This truly bizarre series of events took place a few months ago. But after posting last week about unreasonable requests, made in faith, and finding an article about the mathematical unlikelihood of the eggsperience I had, it felt timely to share these words.
~ AK
Every month, at least once, I visit Costco. Because I like to spend money, I guess. And every time I buy a double-pack of large eggs from the walk-in cooler.
And every week, as you’d expect, when I crack open the shells in the morning to make breakfast, a beautiful, yellow yolk slides out of shell and onto the pan.
Except for a few bizarre weeks in the days after my father passed away. As we were about to ring in the New Year, then into the Spring, a series of strange happeggstances started to take place.
The odds of cracking double-yolked e88gs
Apparently it’s a one in a quadrillion chance to crack eight eggs with double yolks in a carton of 12 eggs, according to this article by the Daily Mail in which Claudine Wilson from Manchester did the impossible:
The chances of cracking a single double yolker are thought to be one in a 1,000, however it's thought a second double yolker could be slightly more likely if the following eggs come from the same bird, at around 1 in a 100.
Even assuming that all of the eight eggs came from the same bird, the sum would equate to 1,000 x 100 x 100 x 100 x 100 x 100 x 100 x 100 - which would be 100 quadrillion.
What’s 100 quadrillion x 40? Am I doing the math right?
Because on December 31, 2021, I cracked 24 eggs with doubles (48 yolks!) and then between April 3-9, 2022 I cracked 18 more eggs with double yolks (36 more yolks!) from the same brand of large, single-yolked Costco eggs. A total of 84 yolks.
When I tell people, I get the full range of input, advice and skepticism (check out my recently posted YouTube video as an example):
buy lottery tickets
you’re having babies
you’re making this up
hey moron, you just bought cartons of double-yolked eggs, check the label
they must be turkey eggs
this happens all the time
they must be eggs from an aged-out chicken on the line
Okay. I get it. Believe what you want.
No, the toast I served the eggs with did NOT have the Stigmata
You know when you read news reports that a 93-year-old grandmother in a small Italian village found the face of Jesus on the meringue of a lemon pie? Or an Ecuadorian farmer discovers the stigmata in a statue of the Blessed Virgin in a quiet, forgotten convent?
Some readers may think this account sounds something like that.
For others, this is one of those moments where it just seems too weird to be true, and perhaps belongs in the back pages of the National Inquirer.
And, hey, maybe someone reading this thinks I should’ve made a shrine and invited the Italian Nonna and our agrarian Ecuadorian friend to pay homage.

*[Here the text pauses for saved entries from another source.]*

One subsystem of Pantoea.dispersa_16_model (LanCong07/maize), a genome-scale metabolic model of Pantoea dispersa: 3 reactions and 1 gene.
The model file names no subsystems; reactions are grouped by the subsystem or pathway that their identifiers have in BiGG, VMH, KEGG or MetaCyc.

reaction | equation | compartment | EC | gene rule | PMID
Glycine Cleavage System | Glycine + Nicotinamide adenine dinucleotide + 5,6,7,8-Tetrahydrofolate → CO2 + 5,10-Methylenetetrahydrofolate + Nicotinamide adenine dinucleotide - reduced + Ammonium | cytosol | 1.4.4.2, 1.8.1.4, 2.1.2.10 | bin1_fa_7 | -
Methylenetetrahydrofolate dehydrogenase (NADP) | 5,10-Methylenetetrahydrofolate + Nicotinamide adenine dinucleotide phosphate ⇌ 5,10-Methenyltetrahydrofolate + Nicotinamide adenine dinucleotide phosphate - reduced | cytosol | 1.5.1.5 | - | -
Methenyltetrahydrofolate cyclohydrolase | H2O + 5,10-Methenyltetrahydrofolate ⇌ 10-Formyltetrahydrofolate + H+ | cytosol | 1.5.1.15, 3.5.4.9 | - | -

Subsystem: Folate Metabolism
Escherichia coli serotype O:1B/Salmonella enterica serotype O:42 O antigen biosynthesis in an organism or community that the file does not name
Subsystem of L_lactis_3A (DriesClose/Validation-PaRMMoSaHN), a genome-scale metabolic model of an organism or community that the file does not name. It holds 4 reactions and 2 genes.

reaction | equation | compartment | EC | gene rule | PMID
UDP-N-acetyl-D-glucosamine 2-epimerase | H2O + UDP-N-acetylglucosamine -> UDP + N-Acetyl-D-mannosamine | cytosol | 5.1.3.14 | EABAIN_06810 | -
UDP-N-acetyl-D-glucosamine 2-epimerase | UDP-N-acetylglucosamine <-> UDP-N-acetyl-D-mannosamine | cytosol | 5.1.3.14 | EABAIN_06810 | -
N-acetyl-D-mannosamine N-acetylmannosaminohydrolase | H2O + UDP-N-acetyl-D-mannosamine -> UDP + N-Acetyl-D-mannosamine | cytosol | 5.1.3.14 | EABAIN_06810 | -
UDP-N-acetyl-D-glucosamine:undecaprenyl-phosphate N-acetyl-D-glucosamine phosphotransferase | UDP-N-acetylglucosamine + Undecaprenylphosphate <-> UMP + Undecaprenyl diphospho N-acetyl-glucosamine | cytosol | 2.7.8.33 | EABAIN_09780 | -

What did we do with the eggs?
We ate them! I made a Wife Saver breakfast (thanks Best of Bridge Club) and the highest cholesterol omelettes in the world. They were delicious.

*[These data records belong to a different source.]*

One subsystem of JX_bin_6_pep (JianfengLiu1/Biohydrogen_GEMs_iMeta), a genome-scale metabolic model of an organism or community that the file does not name: 6 reactions and 6 genes.
The model file names no subsystems; reactions are grouped by the subsystem or pathway that their identifiers have in BiGG, VMH, KEGG or MetaCyc.

- Trans-2-Methylbut-2-enoyl-CoA + H2O → (S)-3-Hydroxy-2-methylbutyryl-CoA in the cytosol. 2 Methylprop 2 enoyl CoA  2 Methylbut 2 enoyl CoA (EC 4.2.1.17), encoded by JX_bin_6_GM000467.
- (S)-3-Hydroxy-2-methylbutyryl-CoA + NAD+ ⇌ 2-Methyl-3-acetoacetyl-CoA + H+ + NADH in the cytosol. 3 hydroxyacyl CoA dehydrogenase  2 Methylacetoacetyl CoA (EC 1.1.1.178, 1.1.1.35), no gene assigned.
- 2-Methyl-3-acetoacetyl-CoA + CoA → Acetyl-CoA + Propanoyl-CoA in the cytosol. 2-Methylacetyl-CoA thiolase (EC 2.3.1.16, 2.3.1.9), encoded by JX_bin_6_GM000469.
- 4-Methyl-2-oxopentanoate + CoA + NAD+ ⇌ CO2 + Isovaleryl-CoA + NADH in the cytosol. 2-oxoisovalerate dehydrogenase (acylating; 4-methyl-2-oxopentaoate) (EC 1.2.1.25), encoded by (JX_bin_6_GM000578 and JX_bin_6_GM000580) or (JX_bin_6_GM000579 and JX_bin_6_GM000580 and JX_bin_6_GM000581).
- 3-Methyl-2-oxobutanoate + CoA + NAD+ → CO2 + Isobutyryl-CoA + NADH in the cytosol. 2-oxoisovalerate dehydrogenase (acylating; 3-methyl-2-oxobutanoate) (EC 1.2.1.25), encoded by (JX_bin_6_GM000578 and JX_bin_6_GM000580) or (JX_bin_6_GM000579 and JX_bin_6_GM000580 and JX_bin_6_GM000581).
- (S)-3-Methyl-2-oxopentanoate + CoA + NAD+ → 2-Methylbutanoyl-CoA + CO2 + NADH in the cytosol. 2-oxoisovalerate dehydrogenase (acylating; 3-methyl-2-oxopentanoate) (EC 1.2.1.25), encoded by (JX_bin_6_GM000578 and JX_bin_6_GM000580) or (JX_bin_6_GM000579 and JX_bin_6_GM000580 and JX_bin_6_GM000581).

Subsystem: Valine, leucine and isoleucine degradation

But there was a special delight in these bizarre events for my little family and I. As we walked through the heavy days of grief after losing a beloved grandfather and father, we took courage and encouragement from these little, wondrous signs. This tender mercy located inside the eggs.
We had just walked through a season when we didn’t get the miracle we wanted. The one we desired. But though we didn’t receive our answered prayer, it didn’t crush our faith.

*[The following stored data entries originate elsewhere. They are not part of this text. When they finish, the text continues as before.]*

filtered-Reactions.tbl (DriesClose/Validation-PaRMMoSaHN): incomplete reductive TCA cycle
Organism: an organism or community that the file does not name
5 reactions and 11 genes.

reaction | equation | compartment | EC | gene rule | PMID
(S)-malate hydro-lyase (fumarate-forming) | L-Malate <=> H2O + Fumarate | cytosol | 4.2.1.2 | OCPOBL_10285 | -
Pyruvate:carbon-dioxide ligase (ADP-forming) | Pyruvate + ATP + H2CO3 => H+ + ADP + Phosphate + Oxaloacetate | cytosol | 6.4.1.1 | OCPOBL_02505 | -
pyruvate ferredoxin oxidoreductase | CO2 + H+ + Acetyl-CoA + 2 Reducedferredoxin <=> Pyruvate + CoA + 2 Oxidizedferredoxin | cytosol | 1.2.7.1, 1.2.7.2 | OCPOBL_25175 | -
PDH2 | Pyruvate + 2 H+ + CoA + FMN => CO2 + Acetyl-CoA + FMNH2 | cytosol | 1.2.7.1, 1.2.7.2 | OCPOBL_25175 | -
2-oxobutanoate:ferredoxin 2-oxidoreductase (CoA-propionylating) | CoA + 2-Oxobutyrate + 2 Oxidizedferredoxin => CO2 + H+ + Propionyl-CoA + 2 Reducedferredoxin | cytosol | 1.2.7.1, 1.2.7.2 | (OCPOBL_00450 or OCPOBL_19105 or OCPOBL_28265) and (OCPOBL_00455 or OCPOBL_19100 or OCPOBL_28270) and (OCPOBL_03960 or OCPOBL_26950) and OCPOBL_25175 | -
Modules complete in this genome
* Valine/isoleucine biosynthesis, pyruvate => valine / 2-oxobutanoate => isoleucine (M00019)
* Serine biosynthesis, glycerate-3P => serine (M00020)
* Cysteine biosynthesis, serine => cysteine (M00021)
* Shikimate pathway, phosphoenolpyruvate + erythrose-4P => chorismate (M00022)
* Tryptophan biosynthesis, chorismate => tryptophan (M00023)
* Histidine biosynthesis, PRPP => histidine (M00026)
* Ornithine biosynthesis, glutamate => ornithine (M00028)
* Methionine degradation (M00035)
* De novo purine biosynthesis, PRPP + glutamine => IMP (M00048)
* Adenine ribonucleotide biosynthesis, IMP => ADP,ATP (M00049)
* Guanine ribonucleotide biosynthesis, IMP => GDP,GTP (M00050)
* Pyrimidine ribonucleotide biosynthesis, UMP => UDP/UTP,CDP/CTP (M00052)
* Cytochrome c oxidase, cbb3-type (M00156)
* Polyamine biosynthesis, arginine => ornithine => putrescine (M00134)
* beta-Oxidation, acyl-CoA synthesis (M00086)
* ADP-LDmanHep biosynthesis, sedoheptulose-7P => ADP-LDmanHep (M00064)
* C1-unit interconversion, prokaryotes (M00140)
* Cysteine biosynthesis, homocysteine + serine => cysteine (M00338)
* Histidine degradation, histidine => N-formiminoglutamate => glutamate (M00045)
* NADH:quinone oxidoreductase, prokaryotes (M00144)
* Succinate dehydrogenase, prokaryotes (M00149)
* Citrate cycle, first carbon oxidation, oxaloacetate => 2-oxoglutarate (M00010)
* Citrate cycle, second carbon oxidation, 2-oxoglutarate => oxaloacetate (M00011)
* Glycolysis, core module involving three-carbon compounds (M00002)
* PRPP biosynthesis, ribose-5P => PRPP (M00005)
* Glycolysis (Embden-Meyerhof pathway), glucose => pyruvate (M00001)
* Glutathione biosynthesis, glutamate => glutathione (M00118)
* Pentose phosphate pathway, non-oxidative phase, fructose-6P => ribose-5P (M00007)
* Citrate cycle (TCA cycle, Krebs cycle) (M00009)
* Proline biosynthesis, glutamate => proline (M00015)
* Lysine biosynthesis, succinyl-DAP pathway, aspartate => lysine (M00016)
* Methionine biosynthesis, aspartate => homoserine => methionine (M00017)
* Threonine biosynthesis, aspartate => homoserine => threonine (M00018)
* Coenzyme A biosynthesis, pantothenate => CoA (M00120)
* Cobalamin biosynthesis, cobyrinate a,c-diamide => cobalamin (M00122)
* Propanoyl-CoA metabolism, propanoyl-CoA => succinyl-CoA (M00741)
* Cytochrome bc1 complex respiratory unit (M00151)
* Cytochrome c oxidase, prokaryotes (M00155)
* Glycine cleavage system (M00621)
* Isoleucine biosynthesis, threonine => 2-oxobutanoate => isoleucine (M00570)
* F-type ATPase, prokaryotes and chloroplasts (M00157)
* Phosphate acetyltransferase-acetate kinase pathway, acetyl-CoA => acetate (M00579)
* Leucine biosynthesis, 2-oxoisovalerate => 2-oxoisocaproate (M00432)
* Fatty acid biosynthesis, initiation (M00082)
* Fatty acid biosynthesis, elongation (M00083)
* CAM (Crassulacean acid metabolism), dark (M00168)
* Pyruvate oxidation, pyruvate => acetyl-CoA (M00307)
* beta-Oxidation (M00087)
* Phosphatidylcholine (PC) biosynthesis, PE => PC (M00091)
* Phosphatidylethanolamine (PE) biosynthesis, PA => PS => PE (M00093)
* CAM (Crassulacean acid metabolism), light (M00169)
* Arginine biosynthesis, ornithine => arginine (M00844)
* dTDP-L-Rha biosynthesis, Glc-1P => dTDP-L-Rha (M00793)
* Lipoic acid biosynthesis, plants and bacteria, octanoyl-ACP => dihydrolipoyl-E2/H (M00881)
* Molybdenum cofactor biosynthesis, GTP => molybdenum cofactor (M00880)
* Proline degradation, proline => glutamate (M00970)
* UDP-GlcNAc biosynthesis, prokaryotes, Fru-6P => UDP-GlcNAc (M00909)
* Adenine ribonucleotide degradation, AMP => Urate (M00958)
* UDP-MurNAc biosynthesis, Fru-6P => UDP-MurNAc (M00995)
* GDP-L-Fuc biosynthesis, GDP-Man => GDP-L-Fuc (M01016)
* UDP-GlcA/GalA biosynthesis, UDP-Glc => UDP-GlcA => UDP-GalA (M00999)
* GDP-Man biosynthesis, Fru-6P => GDP-Man (M01000)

Egg shells and a spiritual truth
The joy, the signal from above that there’s more, that there’s joy hidden throughout the created world to be discovered in surprising places, filled us with laughter. The realization that the portion can be doubled in unexpected ways pointed to a deeper, spiritual truth that we had to receive, even in our grief. Even if our experience taunted us or told us otherwise.
So, I guess I did enshrine this experience, a little. I haven’t set it up in my memory as something that I reverence or worship. But, rather, as a memorial stone of sorts, that reminds me and points me toward this truth.
Of course, a statement like that, placed beside my assertion that these eggs were unique in some way—from single-yolk producing chickens and therefore somehow, in someway super-natural—might doubly tick some readers off, or at minimum, illicit a double eye-roll. And I guess I’m just not writing this post for that type of reader.
Instead I share this strange but wonderful anecdote for those who see Heaven touch earth in surprising ways. People who’ll be helped by the reminder that unreasonable, inexplicably wonderful things take place even in our times. Who recognize they, too, will need to ask for surprising and unreasonable things they cannot themselves produce, but would joyfully receive nonetheless.
And as we await those types of signs and wonders, my family will crack open every egg with a sense of happy anticipation. And every new day will hold the potential for some kind of wonder.